(Records excerpted from a collection)
L-arginine biosynthesis in Paraflavitalea soli

Class: Amino-acid biosynthesis. Proteins placed by automatic annotation (unreviewed entries).

Sub-pathway: N(2)-acetyl-L-ornithine from L-glutamate
Step 2 of 4: acetylglutamate kinase (EC 2.7.2.8). Genes: argB (D3H65_20720, A0A3B7MTG9)
  N-acetyl-L-glutamate + ATP = N-acetyl-L-glutamyl 5-phosphate + ADP [RHEA:14629]
Step 3 of 4: N-acetyl-gamma-glutamyl-phosphate reductase (EC 1.2.1.38). Genes: argC (D3H65_20705, A0A3B7MSA9)
  N-acetyl-L-glutamate 5-semialdehyde + phosphate + NADP(+) = N-acetyl-L-glutamyl 5-phosphate + NADPH + H(+) [RHEA:21588]

Sub-pathway: carbamoyl phosphate from bicarbonate
Step 1 of 1: carbamoyl-phosphate synthase (glutamine-hydrolyzing) (EC 6.3.5.5). Genes: carA (D3H65_31345, A0A3B7MUL7)
  hydrogencarbonate + L-glutamine + 2 ATP + H2O = carbamoyl phosphate + L-glutamate + 2 ADP + phosphate + 2 H(+) [RHEA:18633]
  L-glutamine + H2O = L-glutamate + NH4(+) [RHEA:15889]

Sub-pathway: L-arginine from L-ornithine and carbamoyl phosphate
Step 3 of 3: argininosuccinate lyase (EC 4.3.2.1). Genes: argH (D3H65_20730, A0A3B7MQ41)
  2-(N(omega)-L-arginino)succinate = fumarate + L-arginine [RHEA:24020]

Not placed at a step:
Member: N-succinylornithine carbamoyltransferase (EC 2.1.3.11). Genes: argF' (D3H65_20715, A0A3B7MX53)
  N(2)-succinyl-L-ornithine + carbamoyl phosphate = N(2)-succinyl-L-citrulline + phosphate + H(+) [RHEA:25884]
Other members. Genes: D3H65_20700 (A0A3B7MP33)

- **What this task involves**:
In the entries above, find each line with "placed" and list it.

- **Exercise result**:
Class: Amino-acid biosynthesis. Proteins placed by automatic annotation (unreviewed entries).
Not placed at a step:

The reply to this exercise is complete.